Items from a dataset:
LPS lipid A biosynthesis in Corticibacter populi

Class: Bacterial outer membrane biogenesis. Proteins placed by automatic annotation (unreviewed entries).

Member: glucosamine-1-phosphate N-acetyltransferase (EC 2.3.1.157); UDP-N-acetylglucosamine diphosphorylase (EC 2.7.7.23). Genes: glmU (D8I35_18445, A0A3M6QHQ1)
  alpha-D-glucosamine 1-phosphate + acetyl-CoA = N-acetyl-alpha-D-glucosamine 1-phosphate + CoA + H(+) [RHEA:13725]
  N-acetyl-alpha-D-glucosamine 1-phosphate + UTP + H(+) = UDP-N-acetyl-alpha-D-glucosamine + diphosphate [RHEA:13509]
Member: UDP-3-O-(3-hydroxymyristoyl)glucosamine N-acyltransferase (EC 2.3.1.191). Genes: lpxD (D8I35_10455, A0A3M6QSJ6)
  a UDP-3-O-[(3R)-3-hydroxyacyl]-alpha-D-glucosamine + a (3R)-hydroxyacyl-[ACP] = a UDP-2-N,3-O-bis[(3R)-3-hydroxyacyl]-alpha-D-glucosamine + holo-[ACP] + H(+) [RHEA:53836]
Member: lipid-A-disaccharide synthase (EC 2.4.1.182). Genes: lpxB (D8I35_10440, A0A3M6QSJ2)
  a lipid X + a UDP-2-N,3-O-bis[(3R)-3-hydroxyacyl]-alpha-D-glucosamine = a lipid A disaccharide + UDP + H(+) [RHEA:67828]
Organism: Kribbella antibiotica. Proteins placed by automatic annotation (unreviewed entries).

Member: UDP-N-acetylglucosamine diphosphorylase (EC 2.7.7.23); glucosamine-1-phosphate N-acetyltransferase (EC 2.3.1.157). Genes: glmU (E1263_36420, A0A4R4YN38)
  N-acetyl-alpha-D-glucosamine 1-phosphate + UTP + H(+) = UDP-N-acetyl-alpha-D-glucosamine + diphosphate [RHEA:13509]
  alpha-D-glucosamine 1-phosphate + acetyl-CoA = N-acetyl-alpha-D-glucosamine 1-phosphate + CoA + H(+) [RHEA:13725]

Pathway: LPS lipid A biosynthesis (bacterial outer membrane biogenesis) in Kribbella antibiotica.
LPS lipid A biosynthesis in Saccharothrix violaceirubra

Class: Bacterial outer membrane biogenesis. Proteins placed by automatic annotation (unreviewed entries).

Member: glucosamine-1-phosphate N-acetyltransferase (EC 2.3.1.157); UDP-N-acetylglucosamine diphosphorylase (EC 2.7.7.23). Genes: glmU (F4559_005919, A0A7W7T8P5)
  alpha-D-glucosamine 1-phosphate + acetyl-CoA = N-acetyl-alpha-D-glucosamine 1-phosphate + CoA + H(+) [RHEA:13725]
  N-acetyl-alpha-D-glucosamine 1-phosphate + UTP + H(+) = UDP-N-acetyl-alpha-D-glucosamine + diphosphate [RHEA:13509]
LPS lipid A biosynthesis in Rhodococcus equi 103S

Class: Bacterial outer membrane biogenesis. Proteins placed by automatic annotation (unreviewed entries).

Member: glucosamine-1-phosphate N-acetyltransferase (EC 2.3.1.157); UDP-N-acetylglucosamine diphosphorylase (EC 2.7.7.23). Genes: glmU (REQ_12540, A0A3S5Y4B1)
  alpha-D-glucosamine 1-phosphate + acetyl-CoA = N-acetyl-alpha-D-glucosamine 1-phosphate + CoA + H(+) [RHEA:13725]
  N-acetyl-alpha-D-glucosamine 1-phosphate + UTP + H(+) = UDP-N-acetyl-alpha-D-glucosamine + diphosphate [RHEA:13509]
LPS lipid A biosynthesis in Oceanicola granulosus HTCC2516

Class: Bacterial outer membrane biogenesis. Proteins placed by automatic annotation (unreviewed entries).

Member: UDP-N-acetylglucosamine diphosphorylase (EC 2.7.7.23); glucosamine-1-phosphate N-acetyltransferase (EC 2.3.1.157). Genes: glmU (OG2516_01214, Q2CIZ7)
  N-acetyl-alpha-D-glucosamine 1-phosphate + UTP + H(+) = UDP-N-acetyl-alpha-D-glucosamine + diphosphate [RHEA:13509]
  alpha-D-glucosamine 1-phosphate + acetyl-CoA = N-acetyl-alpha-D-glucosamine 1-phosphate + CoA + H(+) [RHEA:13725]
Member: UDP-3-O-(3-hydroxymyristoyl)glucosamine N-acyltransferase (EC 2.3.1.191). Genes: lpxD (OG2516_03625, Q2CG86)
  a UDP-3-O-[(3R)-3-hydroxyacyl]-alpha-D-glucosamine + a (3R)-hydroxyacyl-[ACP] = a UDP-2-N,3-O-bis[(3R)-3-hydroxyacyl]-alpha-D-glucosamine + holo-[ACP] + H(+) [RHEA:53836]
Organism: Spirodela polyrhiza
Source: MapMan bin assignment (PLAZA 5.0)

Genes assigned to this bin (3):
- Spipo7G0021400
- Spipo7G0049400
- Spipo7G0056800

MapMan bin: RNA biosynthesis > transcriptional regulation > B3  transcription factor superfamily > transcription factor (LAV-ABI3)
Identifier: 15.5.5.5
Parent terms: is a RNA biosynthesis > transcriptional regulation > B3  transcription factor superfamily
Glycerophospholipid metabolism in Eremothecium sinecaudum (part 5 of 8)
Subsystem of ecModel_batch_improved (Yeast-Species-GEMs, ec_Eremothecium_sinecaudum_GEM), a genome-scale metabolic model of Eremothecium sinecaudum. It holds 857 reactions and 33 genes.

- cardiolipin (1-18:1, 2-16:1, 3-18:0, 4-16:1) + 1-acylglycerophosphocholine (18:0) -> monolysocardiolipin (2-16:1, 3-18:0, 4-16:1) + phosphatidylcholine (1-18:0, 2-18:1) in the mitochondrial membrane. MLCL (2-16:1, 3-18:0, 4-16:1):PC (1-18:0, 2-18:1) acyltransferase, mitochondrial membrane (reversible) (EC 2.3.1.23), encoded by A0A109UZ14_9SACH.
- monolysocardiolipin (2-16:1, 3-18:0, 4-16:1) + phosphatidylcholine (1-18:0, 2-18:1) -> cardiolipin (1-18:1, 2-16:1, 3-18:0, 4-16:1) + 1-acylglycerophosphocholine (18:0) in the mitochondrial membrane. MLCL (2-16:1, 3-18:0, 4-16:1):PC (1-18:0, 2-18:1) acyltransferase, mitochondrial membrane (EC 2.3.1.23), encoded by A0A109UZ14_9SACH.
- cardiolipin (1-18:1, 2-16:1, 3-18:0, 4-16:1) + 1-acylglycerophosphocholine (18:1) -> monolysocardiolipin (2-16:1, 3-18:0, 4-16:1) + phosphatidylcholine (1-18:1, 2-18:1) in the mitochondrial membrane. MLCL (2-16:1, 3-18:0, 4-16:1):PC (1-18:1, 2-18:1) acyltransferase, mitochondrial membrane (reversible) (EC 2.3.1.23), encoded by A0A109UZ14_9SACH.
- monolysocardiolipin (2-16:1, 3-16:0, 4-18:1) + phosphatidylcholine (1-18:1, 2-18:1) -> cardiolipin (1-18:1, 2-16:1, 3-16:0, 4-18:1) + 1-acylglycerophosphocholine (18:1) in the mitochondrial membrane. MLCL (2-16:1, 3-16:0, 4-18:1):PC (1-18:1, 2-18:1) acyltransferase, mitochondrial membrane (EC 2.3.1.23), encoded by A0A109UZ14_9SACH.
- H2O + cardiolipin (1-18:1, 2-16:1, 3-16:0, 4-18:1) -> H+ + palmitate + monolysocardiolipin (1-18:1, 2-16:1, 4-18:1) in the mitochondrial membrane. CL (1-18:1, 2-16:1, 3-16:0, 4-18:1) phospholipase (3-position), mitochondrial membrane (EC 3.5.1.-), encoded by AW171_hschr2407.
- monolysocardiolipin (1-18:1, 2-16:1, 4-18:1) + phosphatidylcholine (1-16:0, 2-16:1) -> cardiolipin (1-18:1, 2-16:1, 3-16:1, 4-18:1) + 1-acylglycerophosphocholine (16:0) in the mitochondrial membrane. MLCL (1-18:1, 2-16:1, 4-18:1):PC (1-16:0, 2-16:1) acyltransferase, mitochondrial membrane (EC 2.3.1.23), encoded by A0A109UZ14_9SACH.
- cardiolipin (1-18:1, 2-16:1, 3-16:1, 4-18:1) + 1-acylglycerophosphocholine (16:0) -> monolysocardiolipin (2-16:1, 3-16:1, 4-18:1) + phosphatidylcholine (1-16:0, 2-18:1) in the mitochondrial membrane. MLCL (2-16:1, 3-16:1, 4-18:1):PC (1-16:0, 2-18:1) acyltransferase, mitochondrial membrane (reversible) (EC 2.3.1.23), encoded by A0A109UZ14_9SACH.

Problem description: Find every line in the records that holds the word "sinecaudum", then state the count alone.

Answer section: 2